The Ornament of Abhidharma says that if there is intention, it focuses on the six objects, and it makes the mind actually manifest and move toward its object, like iron to a magnet. It can be divided into six, in relation to the six (faculties). Its function is to give rise to the actions of body and speech.
Alternative Translations
- attraction (Erik Pema Kunsang)
- an urge (Berzin)
- Volition (David Karma Choepel, Gyurme Dorje, Tony Duff[1])
Notes
- ↑ Tony Duff: It operates to take the mind towards its object and fix it to it.
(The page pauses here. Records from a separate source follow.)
One subsystem of EMBL GEMs Kitasatospora setae KM 6054, a genome-scale metabolic model of Kitasatospora setae KM 6054: 19 reactions and 27 genes.
The model file names no subsystems; reactions are grouped by the subsystem or pathway that their identifiers have in BiGG, VMH, KEGG or MetaCyc.

1. L-Lactate dehydrogenase (ubiquinone), EC 1.1.2.3
   L-Lactate + Ubiquinone-8 -> Pyruvate + Ubiquinol-8  (cytosol)
   Genes: WP_014139796.1 or (WP_014135838.1 and WP_014135839.1 and WP_014135840.1)

2. Pyruvate oxidase
   H2O + Pyruvate + Ubiquinone-8 -> Acetate + CO2 + Ubiquinol-8  (cytosol)
   Genes: WP_033258881.1

3. L-Lactate dehydrogenase (menaquinone), EC 1.1.2.3
   L-Lactate + Menaquinone 8 -> Menaquinol 8 + Pyruvate  (cytosol)
   Genes: WP_014139796.1 or (WP_014135838.1 and WP_014135839.1 and WP_014135840.1)

4. NADH dehydrogenase (menaquinone-8 & 0 protons)
   H+ + Menaquinone 8 + NADH -> Menaquinol 8 + NAD+  (cytosol)
   Genes: WP_014138956.1 or WP_033260167.1

5. NADH dehydrogenase (ubiquinone-8 )
   H+ + NADH + Ubiquinone-8 -> NAD+ + Ubiquinol-8  (cytosol)
   Genes: WP_033260167.1

6. NADH dehydrogenase (demethylmenaquinone-8 & 0 protons)
   2-Demethylmenaquinone 8 + H+ + NADH -> 2-Demethylmenaquinol 8 + NAD+  (cytosol)
   Genes: WP_033260167.1

7. NADPH Quinone Reductase (Ubiquinone-8)
   H+ + NADPH + Ubiquinone-8 -> NADP+ + Ubiquinol-8  (cytosol)
   Genes: WP_014136815.1 or WP_014137837.1 or WP_014140542.1

8. NADPH Quinone Reductase (Menaquinone-8)
   H+ + Menaquinone 8 + NADPH -> Menaquinol 8 + NADP+  (cytosol)
   Genes: WP_014138956.1 or WP_014140542.1

9. NADPH Quinone Reductase (2-Demethylmenaquinone-8)
   2-Demethylmenaquinone 8 + H+ + NADPH -> 2-Demethylmenaquinol 8 + NADP+  (cytosol)
   Genes: WP_014140542.1

10. NAD transhydrogenase, EC 1.6.1.3
   NAD+ + NADPH -> NADH + NADP+  (cytosol)
   Genes: WP_014136220.1 or (WP_014139036.1 and WP_014139037.1)

11. Nitrate reductase (Ubiquinol-8)
   2 H+ [cytosol] + Nitrate [cytosol] + Ubiquinol-8 [cytosol] -> H2O [cytosol] + Nitrite [cytosol] + Ubiquinone-8 [cytosol] + 2 H+ [extracellular space]

12. Nitrite Reductase (NADH), EC 1.7.1.4
   5 H+ + 3 NADH + Nitrite -> 2 H2O + 3 NAD+ + Ammonium  (cytosol)
   Genes: WP_014135130.1 and WP_014135649.1 and WP_014135650.1

13. QRr
   H+ + NADPH + Ubiquinone -> NADP+ + Ubiquinol  (cytosol)
   Genes: WP_014136975.1

14. Tetrathionate Dehydrogenase ubiquinone 8  periplasm
   Ubiquinol-8 [cytosol] + Tetrathionate [periplasm] -> Ubiquinone-8 [cytosol] + 2 H+ [periplasm] + 2 Thiosulfate [periplasm]

15. NAD(P) transhydrogenase, EC 1.6.1.1
   NADH [cytosol] + NADP+ [cytosol] + 2 H+ [extracellular space] -> 2 H+ [cytosol] + NAD+ [cytosol] + NADPH [cytosol]
   Genes: WP_014139036.1 and WP_014139037.1

16. NAD(P) transhydrogenase (periplasm), EC 1.6.1.1
   NADH [cytosol] + NADP+ [cytosol] + 2 H+ [periplasm] -> 2 H+ [cytosol] + NAD+ [cytosol] + NADPH [cytosol]
   Genes: WP_014139036.1 and WP_014139037.1

17. Thioredoxin reductase (NADPH), EC 1.8.1.9
   H+ + NADPH + Oxidized thioredoxin -> NADP+ + Reduced thioredoxin  (cytosol)
   Genes: WP_014134985.1 or WP_014136445.1 or WP_014137009.1

18. CYO1a
   2 H+ [cytosol] + 2 Ferricytochrome c [cytosol] + Ubiquinol [cytosol] -> 2 H+ [extracellular space] + 2 Ferrocytochrome c C42H53FeN8O6S2 [cytosol] + Ubiquinone [cytosol]
   Genes: WP_014135326.1 and WP_014135327.1 and WP_014135328.1

19. CYO1b
   0.5 O2 + 2 Ferrocytochrome c C42H53FeN8O6S2 -> H2O + 2 Ferricytochrome c  (cytosol)
   Genes: WP_014135325.1 and WP_014135336.1 and WP_014138622.1 and WP_081539842.1

Genes: WP_014135326.1, WP_014135327.1, WP_014135328.1, WP_014135325.1, WP_014135336.1, WP_014138622.1, WP_081539842.1, WP_014139796.1, WP_014135838.1, WP_014135839.1, WP_014135840.1, WP_014138956.1, WP_033260167.1, WP_014136815.1, WP_014137837.1, WP_014140542.1, WP_014136220.1, WP_014139036.1, WP_014139037.1, WP_014135130.1, WP_014135649.1, WP_014135650.1, WP_033258881.1, WP_014136975.1, WP_014134985.1, WP_014136445.1, WP_014137009.1

Subsystem: Oxidative Phosphorylation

There is no specific term for this in the English language but it has been variously translated as "will", "motivation", "volition", "(mental) drive", "directionality". It is the drive in mind which results in either mental action or mentally motivated action of body or speech. Therefore it is regarded as equivalent to karma. In this way, the (chos mngon mdzod) Abhidharmakoṣha says that there are two types of karma. If something is thought in the mind, automatically that drive produces sems pa'i las "mental karma". If, due to thinking of something, speech or bodily action ensue, then there is bsam pa'i las "mentally motivated karma"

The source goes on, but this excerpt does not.